Причин этого системного нежелания хоть как-то облегчить участь собственных граждан было несколько. Молотов откровенно утверждал, что нельзя дать шанс Германии предстать перед миром с имиджем страны, способной на гуманные действия. Сдача в плен была сочтена преступлением перед родиной, а зачем заботиться о преступниках? Наконец, посылки МККК советским пленным подразумевали не только передачу таких же посылок немецким пленным, но и инспекцию лагерей сотрудниками Красного Креста.
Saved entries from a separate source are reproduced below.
ODC1
Homo sapiens, CM4AI KOLF21J CRISPRi Gene Perturbation Atlas, Harmonizome

Up-regulated genes (233):
PSKH2, LY6G5C, PLEC, TIMD4, SCGB3A1, OR51I2, NUTM2F, PGR, TENT2, SKAP1, SCNN1G, NKX2-5, DOK7, POLI, NHLRC1, SULT1B1, DHH, C1orf232, PTGS1, ADRB3, TNFRSF19, PSG8, CSTA, MAGEA3, FAM228A,
UGT2B15, POU2F1, FOLR1, BDKRB1, GATA1, GALNT6, C1orf105, CFAP99, SERINC4, IFNGR1, ADGRF5, GALNT10, PPP3CA, MORC1, AGER, UNC119B, GAGE10, ANOS1, MPL, C1QTNF8, NRXN1, CLIP3, NR4A1, TFAP4, DHRS9,
PTGDR, GTPBP2, TBC1D10C, APOF, ANKRD1, TFB2M, BATF2, GKAP1, PPP2R5E, SPMIP11, CEP295NL, CLEC20A, IFNE, MOS, NUDT6, ANKRD22, NUTM2B, NTF3, C8orf90, CD69, DRC1, SPDYE9, IMMT, RNF222, ATXN7L1,
PRR35, FAM9B, CDSN, PHLDB2, TNKS, PTGS2, CAPN15, TACR2, PAX2, E2F8, RTN4RL1, KLK9, CFAP107, KMT2A, SRL, NTRK1, DPYSL3, AIPL1, TCHH, NRF1, C8orf74, EBLN1, TTLL2, PRPH, ARG1,
LOC122539214, ACER1, SPATA4, RHEX, MCHR2, CAMP, ICAM2, GRAP, WFDC1, KLHDC7B, C2CD2L, MT3, HSPB9, TNFSF8, CLNK, ANKRD18B, TMEM40, PEAR1, PVR, SMYD1, USP50, FXYD4, KLHL41, SLC6A2, LRRC24,
CARD9, MPP1, WDR17, POMT1, BIRC7, AOPEP, PARP15, DMRT1, PI16, SYN2, ACVRL1, TLR6, GH2, PTCHD3, ARMCX5-GPRASP2, WNT8B, PLPP4, C22orf42, NOTCH2NLB, NUDT14, SLC25A52, EPHX2, H4C12, NOTUM, TCIM,
GBP6, ZC2HC1B, TMEM88, VSIG10, DCT, ROPN1B, SERPINB8, SI, APOL5, MNX1, CYP2A6, APOL3, PCDHGA3, NNMT, SAXO6, IRF5, H2BC1, HP1BP3, C13orf46, ZMYND10, TMPRSS6, GH1, CEP76, BTC, FGD4,
FATE1, ITIH2, SCNN1B, PLIN1, SMIM22, TMC3, MAPK8IP2, SCRT2, RGL4, KCNA2, S100A14, NUGGC, BICDL1, RASAL3, CDHR4, KLF1, PSCA, CIMAP1D, CD300E, PRB4, ZNF436, GMCL2, PNPLA1, AMBP, PAX6,
NUCB2, C4orf51, GCGR, KCNK15, ELOVL3, RALGAPA1, ISL2, DDN, CNTFR, MAG, WFDC10A, COBL, SCUBE3, ADAMTSL2, RGL3, OR12D2, SPMAP1, OR52E4, TNPO2, AKR7A3, POLA1, SOX10, SGMS1, EPPK1, THEM5,
CDK20, DNAJC16, SYT15, UTS2B, P2RY2, RALYL, TNFRSF13B, NR2F2
Gene set: FAAH
Species: Homo sapiens
Database: Harmonizome dataset CM4AI KOLF21J CRISPRi Gene Perturbation Atlas
Description: fatty acid amide hydrolase. This gene encodes a protein that is responsible for the hydrolysis of a number of primary and secondary fatty acid amides, including the neuromodulatory compounds anandamide and oleamide. [provided by RefSeq, Jul 2008] (NCBI Entrez Gene Database, 2166)
Set type: gene perturbation
Association: gene-gene perturbation associations by differential expression of gene A following perturbation of gene B
Measurement: gene expression by RNA-seq

Increased expression (233):
ITK, LRRC8B, NPPC, SERPINA11, OR8A1, HCRTR1, MAGEA4, CD160, UGT1A8, PCDHB4, MYRF, PGBDF, FAM180B, TSHB, STAR, TLE6, MAP1LC3C, PCDHA3, ACTL10, PVRIG, GRXCR1, KLF17, MEP1A, COX4I2, HMGCLL1,
PEAR1, OR2AG1, RGPD3, RLN1, APOBR, F2, S100A1, CRYGN, B3GNT8, ATOH8, CAPS, GALR3, ITIH6, UBA7, B3GALT2, LMO1, AIFM3, KCNJ1, ASB10, SLC30A2, SLC30A4, GABRA6, SNTB2, SLC39A4, SUSD2,
GUCY2F, RTP1, CLEC3A, SPMIP7, SMIM38, TMEM275, PTH1R, OTOF, FAM13C, GPR35, TMIGD1, RSPH4A, PAPOLB, ASB9, XKR3, GASK1B, PLAAT2, ADAMTSL4-AS2, SPMIP3, CIMAP1D, NPIPA6, CCDC194, INSYN1, CLEC20A, H4C13,
CFAP206, SPDYE9, DUSP29, GPR37L1, C15orf62, CCR4, SLC9A4, ZAN, RNF113B, SH3TC2, GDF10, ZIC4, TMCO2, CD79A, OR51B5, MAG, S100G, BARX2, HTR3E, PRDM7, MLANA, CNTN6, DYNAP, LTB, ASIC4,
LRRC73, PABPC1L2B, IL1RN, ALG10B, THPO, TBC1D26, KLF2, CALHM1, SULT2A1, IL36R, PSKH2, POU2AF1, LMOD2, OR52K1, IL11, C11orf96, NLRC3, C2CD4B, SLFN12L, BOLL, KPNA7, OR9Q1, PCDHGB2, EBF3, ZNF703,
OR56A3, TEX19, GRIN3B, CFAP47, ERVV-2, POU4F3, GPR149, SERPINB5, PPP1R27, ZPBP, BTG4, GOLGA8R, LRRC24, ORM2, HMGB4, CFAP61, MORN5, SPHKAP, OTOP2, GPR61, PGR, BCL2L15, PSG9, LYPD5, PCDHGB7,
PLA2G10, NEUROD2, LRRC74A, LAMP3, NLRP6, ASAH2, VWC2L, ZBED6, LPO, TNMD, TSKS, FRMPD1, CCDC166, ASCL2, GABRG1, INSL5, KCNJ15, NUTM2A, CCDC87, RNASE6, PODN, GRM6, CMPK2, ACAN, POTEF,
DEFB134, PRAP1, ANXA2R, R3HDML, FGF16, AMPD1, CYP2C19, LRCH1, GABRR3, SERPINB4, MACROH2A2, FAIM2, LINS1, C3orf70, AHDC1, SERPIND1, CALML4, MAP3K12, KLK10, YES1, UBE2I, SP2, TCOF1, C10orf90, GRINA,
SPDYE12, ADAM12, CYTL1, TNFSF4, ACSL5, MTMR11, SHOX, NBPF3, SULT1A3, IKBIP, ZNF843, WFDC6, INTS4, ENSA, SOX7, TUSC1, RUBCNL, RESF1, CDH2, LRP3, WDR24, PLCL2, PPP1R14A, ERV3-1, TMC5,
IDH3G, ENTPD4, CNOT6, KCNK1, MLYCD, SPTSSB, RABEP1, PNPLA7

Decreased expression (111):
SCGB3A2, CFAP53, AGT, CORIN, EFEMP2, MEIOB, DNAH1, CSDE1, HTR4, FPGT, DDTL, FCN3, BMX, TNFSF9, HBEGF, PDYN, CYB561D1, ERN1, CD2BP2, SFTPD, PCDHB13, ZNF324, CPB2, ZBTB16, PLK5,
SPINK14, GNRHR, MBOAT4, BAHCC1, KASH5, P2RY12, ZGLP1, NME8, CTXN2, LRRC19, SMIM41, PLAC1, C2orf72, ZFP92, CATSPERT, RASD2, CDK20, WNT4, FOXN4, PTH2R, IQCN, SLC26A5, POLRMT, NUFIP1, ETNK2,
RHOQ, PLCG1, NUP43, ZYG11A, ISY1, PPP6C, MED4, PCDHB14, CDC42BPB, CDC42BPG, NIBAN2, FSCN3, LDHAL6A, PTGER3, IGSF23, SCML1, CC2D2B, TIGD2, CCDC157, RGS7BP, PLD3, MTRF1, RAB9B, ZNF641, SYCE1L,
MRPL36, UBE2L3, KHDRBS3, EIF3G, CSAD, EXOSC6, KCTD14, RTN4, CYREN, ERRFI1, DUS2, FIP1L1, HEMK2, CUBN, PDIA3, CSNK2B, PPIL1, EPB41L2, CCDC167, SOCS5, S100A13, STXBP5L, ATP6V1E1, TCF24, KDM4D,
PNCK, CASP10, TMEM150A, FAAH, KLHDC3, NADK2, PCGF6, TRPM7, PCDHB2, KCNK10, HELB
Organism: Homo sapiens
Source: Enrichr library LINCS L1000 Chem Pert
Set type: genes differentially expressed after treatment with a drug or compound
Resource: https://clue.io/

Up-regulated or higher (119):
- ABCC6 (ATP binding cassette subfamily C member 6)
- ABI2 (abl interactor 2)
- ACSL5 (acyl-CoA synthetase long chain family member 5)
- ADCYAP1 (adenylate cyclase activating polypeptide 1)
- ADD3 (adducin 3)
- ADH5 (alcohol dehydrogenase 5 (class III), chi polypeptide)
- AKAP13 (A-kinase anchoring protein 13)
- AKR7A2 (aldo-keto reductase family 7 member A2)
- AKT1 (AKT serine/threonine kinase 1)
- APMAP (adipocyte plasma membrane associated protein)
- APOE (apolipoprotein E)
- ARID4B (AT-rich interaction domain 4B)
- ATP1B1 (ATPase Na+/K+ transporting subunit beta 1)
- BAIAP2 (BAR/IMD domain containing adaptor protein 2)
- BIRC2 (baculoviral IAP repeat containing 2)
- BSPRY (B-box and SPRY domain containing)
- BTD (biotinidase)
- C2CD2L (C2CD2 like)
- CA3 (carbonic anhydrase 3)
- CAMK2B (calcium/calmodulin dependent protein kinase II beta)
- CAPN1 (calpain 1)
- CDC14B (cell division cycle 14B)
- CDKN2D (cyclin dependent kinase inhibitor 2D)
- CEP104 (centrosomal protein 104)
- CEP68 (centrosomal protein 68)
- CFH (complement factor H)
- CHAC1 (ChaC glutathione specific gamma-glutamylcyclotransferase 1)
- CLEC4A (C-type lectin domain family 4 member A)
- CLOCK (clock circadian regulator)
- CLU (clusterin)
- CPNE3 (copine 3)
- CRK (CRK proto-oncogene, adaptor protein)
- CRLF1 (cytokine receptor like factor 1)
- CSF3R (colony stimulating factor 3 receptor)
- CYP2A7P1 (cytochrome P450 family 2 subfamily A member 7 pseudogene 1)
- CYP3A43 (cytochrome P450 family 3 subfamily A member 43)
- DBI (diazepam binding inhibitor, acyl-CoA binding protein)
- DCHS2 (dachsous cadherin-related 2)
- DCLK1 (doublecortin like kinase 1)
- DDB2 (damage specific DNA binding protein 2)
- DDX4 (DEAD-box helicase 4)
- DKFZP434A062 (uncharacterized LOC26102)
- DST (dystonin)
- DTL (denticleless E3 ubiquitin protein ligase adapter)
- DUSP22 (dual specificity phosphatase 22)
- EFCAB11 (EF-hand calcium binding domain 11)
- EIF1AX (eukaryotic translation initiation factor 1A X-linked)
- ENPP1 (ectonucleotide pyrophosphatase/phosphodiesterase 1)
- ENSA (endosulfine alpha)
- ENTREP3 (endosomal transmembrane epsin interactor 3)
- EPAS1 (endothelial PAS domain protein 1)
- EPOR (erythropoietin receptor)
- ERBB2 (erb-b2 receptor tyrosine kinase 2)
- ETV2 (ETS variant transcription factor 2)
- FBXL6 (F-box and leucine rich repeat protein 6)
- FBXO7 (F-box protein 7)
- FBXO9 (F-box protein 9)
- FOXI1 (forkhead box I1)
- GPER1 (G protein-coupled estrogen receptor 1)
- GRIK1 (glutamate ionotropic receptor kainate type subunit 1)
- GYS1 (glycogen synthase 1)
- H2BC8 (H2B clustered histone 8)
- HLA-DRA (major histocompatibility complex, class II, DR alpha)
- HLA-DRB4 (major histocompatibility complex, class II, DR beta 4)
- HSPH1 (heat shock protein family H (Hsp110) member 1)
- HUS1 (HUS1 checkpoint clamp component)
- IDUA (alpha-L-iduronidase)
- IGHM (immunoglobulin heavy constant mu)
- IL6ST (interleukin 6 cytokine family signal transducer)
- INTS9 (integrator complex subunit 9)
- ITCH (itchy E3 ubiquitin protein ligase)
- JAG2 (jagged canonical Notch ligand 2)
- KCNK5 (potassium two pore domain channel subfamily K member 5)
- KLHL9 (kelch like family member 9)
- L1CAM (L1 cell adhesion molecule)
- LIN7A (lin-7 cell polarity scaffold A)
- LMO4 (LIM domain only 4)
- MAGOHB (mago homolog B, exon junction complex subunit)
- MELK (maternal embryonic leucine zipper kinase)
- MIA2 (MIA SH3 domain ER export factor 2)
- MRM1 (mitochondrial rRNA methyltransferase 1)
- MSX1 (msh homeobox 1)
- MTHFD2 (methylenetetrahydrofolate dehydrogenase (NADP+ dependent) 2, methenyltetrahydrofolate cyclohydrolase)
- NREP (neuronal regeneration related protein)
- NTRK3 (neurotrophic receptor tyrosine kinase 3)
- PGAM1 (phosphoglycerate mutase 1)
- PKP3 (plakophilin 3)
- PNLIPRP2 (pancreatic lipase related protein 2 (gene/pseudogene))
- PNP (purine nucleoside phosphorylase)
- POLR2I (RNA polymerase II subunit I)
- PRG4 (proteoglycan 4)
- PSMB5 (proteasome 20S subunit beta 5)
- PTGES (prostaglandin E synthase)
- RELB (RELB proto-oncogene, NF-kB subunit)
- RPS6KB1 (ribosomal protein S6 kinase B1)
- SPRED2 (sprouty related EVH1 domain containing 2)
- SUGCT (succinyl-CoA:glutarate-CoA transferase)
- TBC1D9B (TBC1 domain family member 9B)
- TCEAL4 (transcription elongation factor A like 4)
- TCF7 (transcription factor 7)
- TJAP1 (tight junction associated protein 1)
- TMEM230 (transmembrane protein 230)
- TXNRD1 (thioredoxin reductase 1)
- YME1L1 (YME1 like 1 ATPase)
- ZNF451 (zinc finger protein 451)
- ZNF586 (zinc finger protein 586)
- ZNF783 (zinc finger protein 783)
- ZNF787 (zinc finger protein 787)
- ZNF79 (zinc finger protein 79)
- ZNF83 (zinc finger protein 83)
- ZNHIT2 (zinc finger HIT-type containing 2)
- ZNHIT3 (zinc finger HIT-type containing 3)
- ZNHIT6 (zinc finger HIT-type containing 6)
- ZSCAN5A (zinc finger and SCAN domain containing 5A)
- ZSWIM1 (zinc finger SWIM-type containing 1)
- ZWILCH (zwilch kinetochore protein)
- ZWINT (ZW10 interacting kinetochore protein)
- ZXDB (zinc finger X-linked duplicated B)
- ZXDC (ZXD family zinc finger C)

Down-regulated or lower (138):
DPP6, ADAMTS8, CHRNA4, CAPN2, C7, DBT, E2F3, ANKLE2, GAD1, ADRB3, LPGAT1, CACNG4, ATP6V1A, CASP2, COX5B, WNT6, KCNAB1, TIMM9, BCL6, ALOX12, CUL3, ASGR2, APBA2, ANXA5, ARHGAP28,
ARL1, CAPRIN2, DZIP3, GMFG, ADGRE3, ASB4, BAHD1, GIP, PSMG1, ELSPBP1, H2AC6, IKBKE, CHI3L1, ATP2B4, CHMP6, ATP2C1, ADGRB1, CIAO3, FAM149B1, NT5DC2, ASAP3, BRD7, CDC40, ASPH, CAPZA2,
URI1, BACH1, PTPRC, KHDC4, COBLL1, MAOB, LSS, ADAM22, AP1M2, ATP13A3, PRKACA, NRAS, CFLAR, TSPAN3, HMGCS1, DNAI2, TNIP1, FKBP4, CALR, SMNDC1, GART, UBE3C, NPAS2, SYTL2, DSCC1,
CHD9, BRCA2, DTNB, APP, ME2, FGF18, CLTCL1, ALOX12B, ANKRA2, PAFAH1B3, DHCR24, ASTN1, GABRG2, ANKHD1, AAGAB, FTCD, HEBP1, CASP1, LAGE3, ESRRA, AIF1, SYK, GHRHR, IL1B, STK25,
GRAMD4, HEMK1, GUCY1A2, THAP11, CPNE6, H2AC4, HES1, NALF2, ATXN10, DICER1, ATP6V0C, DCAKD, ASXL2, RRP8, CNTRL, NTRK2, CEP85, RRS1, BFAR, CLPTM1, GDI2, FOLH1, TENT4A, EIF4EBP1, ATP6V1D,
STAT5B, ADGRB3, TRAM2, AMBRA1, ALAD, DEPDC5, ARF1, GPX7, ESR1, GFRA2, CTTN, SPEN, GAS7

Set: CPC018 MCF7 24H-cct 018159-10.0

Советский лагерь считался интимно сакральным местом, оказаться в котором иностранец может лишь в качестве заключённого, а не наблюдателя.
«ПОЧЕМУ НЕ ПОВЕСИЛИСЬ?»
Советским солдатам, вернувшимся живыми из немецкого плена, повезло чуть больше, чем пленным Финской войны, когда в ГУЛАГ отправились почти все. Из 1 836 тысяч военнопленных репрессировано было 233 400 человек — около 12 процентов. В основном это были те, кто так или иначе сотрудничал с немцами.
Правда, на тех, кто сумел избежать ГУЛАГа, легло клеймо если не предателей, то солдат второго сорта. Их открыто обвиняли в том, что они остались в живых. Офицеры СМЕРШа искренне укоряли освобождённых женщин во время проверки: почему вы не застрелились? На возражение, что и мне полагалось пистолетов, последовал ответ, а почему тогда не повесились?
С годами отношение к пленным смягчилось. Но пункт в анкете о пребывании в плену и на оккупированных территориях надолго пережил Сталина.
Вина за массовую гибель советских военнопленных лежит и на гитлеровском, и на сталинском режимах, независимо от подписанных или неподписанных конвенций. Высшие нацистские чиновники ещё в первой декаде июля 1941 года доложили Розенбергу о тяжелейшем голоде в пересыльных лагерях. Если руководство Германии поставило бы задачу обеспечить пленных минимумом условий, необходимых для выживания, то оно сделало бы это. Но рейх не сделал ничего по политико-идеологической мотивации.
Со своей стороны советское руководство не предприняло никаких усилий, в первую очередь международных, чтобы облегчить участь соотечественников. А после войны государство наказало своих граждан за собственную неподготовленность к войне и стратегические ошибки 1941 года.